I have that same EP - Nicky Hopkins on piano, etc. - and it's a splendid disc. Cyril D was a driven man and gave his all in those recordings.

But - alas - how black and white (no pun intended) the debate has yet again become. Criticism of Hugh Laurie somehow turns into another example of Mudcat curmudgeonliness.

A guy who loves the music getting the chance to perform it with other guys who love the music. Isn't that what it's all about?

Of course it is, and it goes on all the time everywhere - and I hope every 'Catter has the opportunity to do the same in their own circle - but it doesn't mean that I can't look upon the performance with a critical eye. It also doesn't mean that I can't wish for something a little better on TV. I've just listened to him singing "Hot Tamales" and, frankly, it's very average indeed. Hugh Laurie seems to be an immensely likeable man and a very accomplished actor.

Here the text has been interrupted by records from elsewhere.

One subsystem of E. coli MG1655 (complicatedZ/CGP), a genome-scale metabolic model of an organism or community that the file does not name: 12 reactions and 9 genes.
The model file names no subsystems; reactions are grouped by the subsystem or pathway that their identifiers have in BiGG, VMH, KEGG or MetaCyc.

- 2-Oxoglutarate + N-Succinyl-L-2,6-diaminopimelate ⇌ L-Glutamate + N-Succinyl-L-2-amino-6-oxopimelate in the cytosol. N-Succinyl-L-2,6-diaminoheptanedioate:2-oxoglutarate amino-transferase (EC 2.6.1.17), encoded by JFOAJCFA_03533.
- H2O + N-Succinyl-L-2,6-diaminopimelate ⇌ Succinate + LL-2,6-Diaminopimelate in the cytosol. N-Succinyl-LL-2,6-diaminoheptanedioate amidohydrolase (EC 3.5.1.18), encoded by JFOAJCFA_02609.
- LL-2,6-Diaminopimelate ⇌ meso-2,6-Diaminopimelate in the cytosol. LL-2,6-Diaminoheptanedioate 2-epimerase (EC 5.1.1.7), encoded by JFOAJCFA_04004.
- ATP + meso-2,6-Diaminopimelate + UDP-N-acetylmuramoyl-L-alanyl-D-glutamate → ADP + Phosphate + H+ + UDP-N-acetylmuramoyl-L-alanyl-D-gamma-glutamyl-meso-2-6-diaminopimelate in the cytosol. UDP-N-acetylmuramoyl-L-alanyl-D-glutamate:(L)-meso-2,6-diaminoheptanedioate gamma-ligase (ADP-forming) (EC 6.3.2.13), encoded by JFOAJCFA_00089.
- ATP + Ala-Ala + UDP-N-acetylmuramoyl-L-alanyl-D-gamma-glutamyl-meso-2-6-diaminopimelate → ADP + Phosphate + H+ + UDP-N-acetylmuramoyl-L-alanyl-D-glutamyl-6-carboxy-L-lysyl-D-alanyl- D-alanine in the cytosol. UDP-N-acetylmuramoyl-L-alanyl-D-glutamyl-meso-2,6-diaminoheptanedioate:D-alanyl-D-alanine ligase(ADP-forming) (EC 6.3.2.10, 6.3.2.15), encoded by JFOAJCFA_00090.
- H+ + meso-2,6-Diaminopimelate → CO2 + L-Lysine in the cytosol. meso-2,6-diaminoheptanedioate carboxy-lyase (L-lysine-forming) (EC 4.1.1.20), encoded by JFOAJCFA_02995.
- Pyruvate + L-Aspartate4-semialdehyde ⇌ H2O + H+ + (2S,4S)-4-Hydroxy-2,3,4,5-tetrahydrodipicolinate in the cytosol. L-aspartate-4-semialdehyde hydro-lyase [adding pyruvate and cyclizing; (2S,4S)-4-hydroxy-2,3,4,5-tetrahydrodipicolinate-forming] (EC 4.3.3.7), encoded by JFOAJCFA_02619.
- H2O + NADP + tetrahydrodipicolinate ⇌ NADPH + H+ + (2S,4S)-4-Hydroxy-2,3,4,5-tetrahydrodipicolinate in the cytosol. 2,3,4,5-tetrahydrodipicolinate:NADP+ 4-oxidoreductase, encoded by JFOAJCFA_00031.
- H2O + NAD + tetrahydrodipicolinate ⇌ NADH + H+ + (2S,4S)-4-Hydroxy-2,3,4,5-tetrahydrodipicolinate in the cytosol. 2,3,4,5-tetrahydrodipicolinate:NAD+ 4-oxidoreductase (EC 1.17.1.8), encoded by JFOAJCFA_00031.
- L-2-Amino-6-oxopimelate → H2O + H+ + tetrahydrodipicolinate in the cytosol. rxn03012 (EC 3.5.99.-), no gene assigned.
- H2O + Succinyl-CoA + tetrahydrodipicolinate → CoA + N-Succinyl-L-2-amino-6-oxopimelate in the cytosol. Succinyl-CoA:2,3,4,5-tetrahydropyridine-2,6-dicarboxylate N-succinyltransferase (EC 2.3.1.117), encoded by JFOAJCFA_00171.
- NADP + tetrahydrodipicolinate ⇌ NADPH + H+ + Dihydrodipicolinate in the cytosol. 2,3,4,5-Tetrahydrodipicolinate:NADP+ oxidoreductase (EC 1.3.1.26), encoded by JFOAJCFA_00031.

Subsystem: Lysine biosynthesis
## Reaction sequence 1
Step 1: CO2 <=> CO. CO + H2O + 2 Oxidized ferredoxin <=> CO2 + 2 Reduced ferredoxin + 2 H+ (R07157, EC 1.2.7.4). Catalysed by anaerobic carbon-monoxide dehydrogenase iron sulfur subunit: padI (MCACP_04650), cooF (MCACP_14890), dmsB_7 (MCACP_22500); anaerobic carbon-monoxide dehydrogenase catalytic subunit: acsA (MCACP_13770), cooS1 (MCACP_21770), cooS2_2 (MCACP_22510).
Step 2: From the substrate of step 1: CO2 <=> Formate. Formate + NADP+ <=> CO2 + NADPH + H+ (R00134, EC 1.17.1.10). Catalysed by formate dehydrogenase (NADP+) alpha subunit: fdhF (MCACP_26250).
Step 3: Formate + Tetrahydrofolate <=> 10-Formyltetrahydrofolate. Tetrahydrofolate + Formate + ATP <=> ADP + Orthophosphate + 10-Formyltetrahydrofolate (R00943, EC 6.3.4.3). Catalysed by formate--tetrahydrofolate ligase: fhs (MCACP_01330).
Step 4: 10-Formyltetrahydrofolate <=> 5,10-Methenyltetrahydrofolate. 5,10-Methenyltetrahydrofolate + H2O <=> 10-Formyltetrahydrofolate + H+ (R01655, EC 3.5.4.9). Catalysed by methylenetetrahydrofolate dehydrogenase (NADP+) / methenyltetrahydrofolate cyclohydrolase: folD (MCACP_16670).
Step 5: 5,10-Methenyltetrahydrofolate <=> 5,10-Methylenetetrahydrofolate. 5,10-Methylenetetrahydrofolate + NADP+ <=> 5,10-Methenyltetrahydrofolate + NADPH (R01220, EC 1.5.1.5). Catalysed by methylenetetrahydrofolate dehydrogenase (NADP+) / methenyltetrahydrofolate cyclohydrolase: folD.
Step 6: 5,10-Methylenetetrahydrofolate <=> 5-Methyltetrahydrofolate. 5-Methyltetrahydrofolate + NAD+ <=> 5,10-Methylenetetrahydrofolate + NADH + H+ (R07168, EC 1.5.1.54). Catalysed by methylenetetrahydrofolate reductase (NADH): metF (MCACP_13650).
Step 7: CO + 5-Methyltetrahydrofolate <=> Tetrahydrofolate + Acetyl-CoA. 5-Methyltetrahydrofolate + Co(I) corrinoid protein + H+ <=> Methyl-Co(III) corrinoid protein + Tetrahydrofolate (R02289, EC 2.1.1.258). Catalysed by 5-methyltetrahydrofolate corrinoid/iron sulfur protein methyltransferase: acsE_1 (MCACP_13710). Then: Acetyl-CoA + Co(I) corrinoid protein + H+ <=> CO + Methyl-Co(III) corrinoid protein + CoA (R08433, EC 2.3.1.169). Catalysed by acetyl-CoA synthase: acsB (MCACP_13760). Alternatively: Tetrahydrofolate + Acetyl-CoA <=> 5-Methyltetrahydrofolate + CoA + CO (R10243, EC 2.1.1.258, 2.3.1.169). Catalysed by acetyl-CoA decarbonylase/synthase, CODH/ACS complex subunit delta: acsD (MCACP_13720); acetyl-CoA decarbonylase/synthase, CODH/ACS complex subunit gamma: acsC (MCACP_13750); acetyl-CoA synthase: acsB; 5-methyltetrahydrofolate corrinoid/iron sulfur protein methyltransferase: acsE_1.

## Reaction sequence 2
Step 1: D-Fructose 6-phosphate + D-Glyceraldehyde 3-phosphate <=> D-Erythrose 4-phosphate + D-Xylulose 5-phosphate (R01067, EC 2.2.1.1). Catalysed by transketolase: aptA (MCACP_02540), aptB (MCACP_02550).
Step 2: D-Erythrose 4-phosphate + D-Fructose 6-phosphate <=> Sedoheptulose 7-phosphate + D-Glyceraldehyde 3-phosphate. Sedoheptulose 7-phosphate + D-Glyceraldehyde 3-phosphate <=> D-Erythrose 4-phosphate + D-Fructose 6-phosphate (R08575, EC 2.2.1.2). Catalysed by transaldolase: tal (MCACP_27060).
Step 3: Sedoheptulose 7-phosphate + D-Glyceraldehyde 3-phosphate <=> D-Ribose 5-phosphate + D-Xylulose 5-phosphate (R01641, EC 2.2.1.1). Catalysed by transketolase: aptA, aptB.
Step 4: D-Xylulose 5-phosphate <=> D-Ribulose 5-phosphate. D-Ribulose 5-phosphate <=> D-Xylulose 5-phosphate (R01529, EC 5.1.3.1). Catalysed by ribulose-phosphate 3-epimerase: rpe (MCACP_09630).
Step 5: D-Ribulose 5-phosphate <=> D-Ribose 5-phosphate. D-Ribose 5-phosphate <=> D-Ribulose 5-phosphate (R01056, EC 5.3.1.6). Catalysed by ribose 5-phosphate isomerase B: ywlF (MCACP_26960).

## Reaction sequence 3
Step 1: Acetyl-CoA <=> Acetyl phosphate. Acetyl-CoA + Orthophosphate <=> CoA + Acetyl phosphate (R00230, EC 2.3.1.8). Catalysed by putative phosphotransacetylase: pduL_1 (MCACP_09090), pduL_2 (MCACP_10930), pduL_3 (MCACP_13540), pduL_4 (MCACP_25900).
Step 2: Acetyl phosphate <=> Acetate. ATP + Acetate <=> ADP + Acetyl phosphate (R00315, EC 2.7.2.1). Catalysed by acetate kinase: ackA_1 (MCACP_09860), ackA_2 (MCACP_25880).

## Reaction sequence 4
Step 1: beta-D-Glucose 6-phosphate <=> D-Glucono-1,5-lactone 6-phosphate. beta-D-Glucose 6-phosphate + NADP+ <=> D-Glucono-1,5-lactone 6-phosphate + NADPH + H+ (R02736, EC 1.1.1.363, 1.1.1.49). Catalysed by glucose-6-phosphate 1-dehydrogenase: zwf (MCACP_25830). Alternatively: beta-D-Glucose 6-phosphate + NAD+ <=> D-Glucono-1,5-lactone 6-phosphate + NADH + H+ (R10907, EC 1.1.1.363). Catalysed by glucose-6-phosphate 1-dehydrogenase: zwf.
Step 2: D-Glucono-1,5-lactone 6-phosphate <=> 6-Phospho-D-gluconate. Reaction R02035. No gene of this genome is placed on this step.
Step 3: 6-Phospho-D-gluconate <=> D-Ribulose 5-phosphate. 6-Phospho-D-gluconate + NADP+ <=> D-Ribulose 5-phosphate + CO2 + NADPH + H+ (R01528, EC 1.1.1.44). Catalysed by 6-phosphogluconate dehydrogenase: MCACP_14750. Alternatively: 6-Phospho-D-gluconate + NAD+ <=> D-Ribulose 5-phosphate + CO2 + NADH + H+ (R10221, EC 1.1.1.343). Catalysed by 6-phosphogluconate dehydrogenase: MCACP_14750.
Step 4: D-Ribulose 5-phosphate <=> D-Xylulose 5-phosphate. Reaction R01529 (rpe), as in step 4 of reaction sequence 2.
Step 5: From the product of step 3: D-Ribulose 5-phosphate <=> D-Ribose 5-phosphate. Reaction R01056 (ywlF), as in step 5 of reaction sequence 2.
Step 6: D-Ribose 5-phosphate + D-Xylulose 5-phosphate <=> Sedoheptulose 7-phosphate + D-Glyceraldehyde 3-phosphate. Reaction R01641 (aptA, aptB), as in step 3 of reaction sequence 2.
Step 7: Sedoheptulose 7-phosphate + D-Glyceraldehyde 3-phosphate <=> D-Erythrose 4-phosphate + D-Fructose 6-phosphate. Reaction R08575 (tal), as in step 2 of reaction sequence 2.
Step 8: D-Erythrose 4-phosphate + D-Xylulose 5-phosphate <=> D-Fructose 6-phosphate + D-Glyceraldehyde 3-phosphate. Reaction R01067 (aptA, aptB), as in step 1 of reaction sequence 2.
Step 9: D-Fructose 6-phosphate <=> alpha-D-Glucose 6-phosphate. alpha-D-Glucose 6-phosphate <=> D-Fructose 6-phosphate (R13199, EC 5.3.1.9). Catalysed by glucose-6-phosphate isomerase, archaeal: pgiA_1 (MCACP_05370), pgiA_2 (MCACP_23890).
Step 10: alpha-D-Glucose 6-phosphate <=> beta-D-Glucose 6-phosphate (R02739, EC 5.3.1.9). Catalysed by glucose-6-phosphate isomerase, archaeal: pgiA_1, pgiA_2.
Heme biosynthesis, plants and bacteria, glutamate => heme (module M00121, partly present)
(1) L-Glutamate <=> L-Glutamyl-tRNA(Glu). tRNA(Glu) + L-Glutamate + ATP <=> L-Glutamyl-tRNA(Glu) + Diphosphate + AMP (R05578, EC 6.1.1.24). Catalysed by nondiscriminating glutamyl-tRNA synthetase: DPQ26_00600.
(2) L-Glutamyl-tRNA(Glu) <=> (S)-4-Amino-5-oxopentanoate. Reaction R04109 (DPQ26_25265), as in step 1 of module M00926.
(3) (S)-4-Amino-5-oxopentanoate <=> 5-Aminolevulinate. Reaction R02272 (DPQ26_02905, DPQ26_25240), as in step 2 of module M00926.
(4) 5-Aminolevulinate <=> Porphobilinogen. Reaction R00036 (DPQ26_25245), as in step 3 of module M00926.
(5) Porphobilinogen <=> Hydroxymethylbilane. Reaction R00084 (DPQ26_25255), as in step 4 of module M00926.
(6) Hydroxymethylbilane <=> Uroporphyrinogen III. Reaction R03165 (DPQ26_25250, DPQ26_10835), as in step 5 of module M00926.
(7) Uroporphyrinogen III <=> Coproporphyrinogen III. Reaction R03197 (DPQ26_05795), as in step 6 of module M00926.
(8) Coproporphyrinogen III <=> Protoporphyrinogen IX. Coproporphyrinogen III + 2 S-Adenosyl-L-methionine <=> Protoporphyrinogen IX + 2 CO2 + 2 L-Methionine + 2 5'-Deoxyadenosine (R06895, EC 1.3.98.3). Catalysed by oxygen-independent coproporphyrinogen III oxidase: DPQ26_04650, DPQ26_24520.
(9) Protoporphyrinogen IX <=> Protoporphyrin. Protoporphyrinogen IX + 3 Oxygen <=> Protoporphyrin + 3 Hydrogen peroxide (R03222, EC 1.3.3.4). Catalysed by protoporphyrinogen/coproporphyrinogen III oxidase: DPQ26_05805, DPQ26_11890.
(10) Protoporphyrin <=> Heme. Protoporphyrin + Fe2+ <=> Heme + 2 H+ (R00310, EC 4.98.1.1). Catalysed by protoporphyrin/coproporphyrin ferrochelatase: hemH.

Lysine biosynthesis, succinyl-DAP pathway, aspartate => lysine (module M00016, partly present)
(1) L-Aspartate <=> 4-Phospho-L-aspartate. Reaction R00480 (DPQ26_09205, DPQ26_21885), as in step 1 of module M00017.
(2) 4-Phospho-L-aspartate <=> L-Aspartate 4-semialdehyde. Reaction R02291 (DPQ26_11935, asd), as in step 2 of module M00017.
(3) L-Aspartate 4-semialdehyde <=> (2S,4S)-4-Hydroxy-2,3,4,5-tetrahydrodipicolinate. Reaction R10147 (dapA, DPQ26_21880), as in step 3 of module M00525.
(4) (2S,4S)-4-Hydroxy-2,3,4,5-tetrahydrodipicolinate <=> 2,3,4,5-Tetrahydrodipicolinate. Reaction R04198 (DPQ26_08070), as in step 4 of module M00525. Alternatively: Reaction R04199 (DPQ26_08070), as in step 4 of module M00525.
(5) 2,3,4,5-Tetrahydrodipicolinate <=> N-Succinyl-2-L-amino-6-oxoheptanedioate. Reaction R04365. No gene of this genome is placed on this step.
(6) N-Succinyl-2-L-amino-6-oxoheptanedioate <=> N-Succinyl-LL-2,6-diaminoheptanedioate. N-Succinyl-LL-2,6-diaminoheptanedioate + 2-Oxoglutarate <=> N-Succinyl-2-L-amino-6-oxoheptanedioate + L-Glutamate (R04475, EC 2.6.1.17). Catalysed by acetylornithine/N-succinyldiaminopimelate aminotransferase: DPQ26_16420, DPQ26_23570.
(7) N-Succinyl-LL-2,6-diaminoheptanedioate <=> LL-2,6-Diaminoheptanedioate. N-Succinyl-LL-2,6-diaminoheptanedioate + H2O <=> Succinate + LL-2,6-Diaminoheptanedioate (R02734, EC 3.5.1.18). Catalysed by succinyl-diaminopimelate desuccinylase: pepV (DPQ26_26440).
(8) LL-2,6-Diaminoheptanedioate <=> meso-2,6-Diaminoheptanedioate. Reaction R02735 (DPQ26_27665), as in step 8 of module M00525.
(9) meso-2,6-Diaminoheptanedioate <=> L-Lysine. Reaction R00451 (lysA), as in step 9 of module M00525.

Thiamine biosynthesis, prokaryotes, AIR (+ DXP/glycine) => TMP/TPP (module M00895, partly present)
(1) Sulfur-carrier protein <=> Adenylyl-[sulfur-carrier protein]. Sulfur-carrier protein + ATP <=> Adenylyl-[sulfur-carrier protein] + Diphosphate (R07459, EC 2.7.7.73). Catalysed by sulfur carrier protein ThiS adenylyltransferase: thiF (DPQ26_04010).
(2) Adenylyl-[sulfur-carrier protein] <=> Thiocarboxy-[sulfur-carrier protein]. [Enzyme]-S-sulfanylcysteine + Adenylyl-[sulfur-carrier protein] + Reduced acceptor <=> AMP + Thiocarboxy-[sulfur-carrier protein] + [Enzyme]-cysteine + Acceptor (R07461, EC 2.8.1.4). Catalysed by tRNA uracil 4-sulfurtransferase: thiI (DPQ26_26125).
(3) New starting compound: Glycine <=> Iminoglycine. Glycine + Oxygen <=> Iminoglycine + Hydrogen peroxide (R07463, EC 1.4.3.19). Catalysed by glycine oxidase: thiO (DPQ26_03995).
(4) 1-Deoxy-D-xylulose 5-phosphate + Iminoglycine + Thiocarboxy-[sulfur-carrier protein] <=> 2-[(2R,5Z)-2-Carboxy-4-methylthiazol-5(2H)-ylidene]ethyl phosphate. 1-Deoxy-D-xylulose 5-phosphate + Iminoglycine + Thiocarboxy-[sulfur-carrier protein] <=> 2-[(2R,5Z)-2-Carboxy-4-methylthiazol-5(2H)-ylidene]ethyl phosphate + Sulfur-carrier protein + 2 H2O (R10247, EC 2.8.1.10). Catalysed by thiazole synthase: DPQ26_04005.
(5) 2-[(2R,5Z)-2-Carboxy-4-methylthiazol-5(2H)-ylidene]ethyl phosphate <=> 2-(2-Carboxy-4-methylthiazol-5-yl)ethyl phosphate (R09977, EC 5.3.99.10). Catalysed by thiazole tautomerase (transcriptional regulator TenI): tenI (DPQ26_03990).
(6) New starting compound: Aminoimidazole ribotide <=> 4-Amino-2-methyl-5-(phosphooxymethyl)pyrimidine. Aminoimidazole ribotide + S-Adenosyl-L-methionine <=> 4-Amino-2-methyl-5-(phosphooxymethyl)pyrimidine + 5'-Deoxyadenosine + L-Methionine + Formate + CO (R03472, EC 4.1.99.17). Catalysed by phosphomethylpyrimidine synthase: thiC (DPQ26_29070).
(7) 4-Amino-2-methyl-5-(phosphooxymethyl)pyrimidine <=> 4-Amino-5-hydroxymethyl-2-methylpyrimidine diphosphate. Reaction R04509 (thiD), as in step 3 of module M00899.
(8) 4-Amino-5-hydroxymethyl-2-methylpyrimidine diphosphate + 2-(2-Carboxy-4-methylthiazol-5-yl)ethyl phosphate <=> Thiamin monophosphate. 4-Amino-5-hydroxymethyl-2-methylpyrimidine diphosphate + 2-(2-Carboxy-4-methylthiazol-5-yl)ethyl phosphate <=> Thiamin monophosphate + Diphosphate + CO2 (R10712, EC 2.5.1.3). Catalysed by thiamine-phosphate pyrophosphorylase: DPQ26_02425.
(9) Thiamin monophosphate <=> Thiamin diphosphate. Reaction R00617. No gene of this genome is placed on this step.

He's also a reasonable musician but - and here's the point - he doesn't cut it enough for me to rate him as anything out of the ordinary.

As others have said, good luck to a good man for doing what he loves and believes in. It doesn't mean I have to swallow his performance whole or look at it without any critical faculty. As for it being a useful way of introducing blues to people who've had no interest in, or experience of blues, well... that's also debatable. If you're going to go on that tack, why not have someone like Bill Wyman present a programme on blues? Wyman has an immense knowledge of the genre, he's been a professional musician all his life, and he's compiled a fascinating and interesting book on the subject. For example.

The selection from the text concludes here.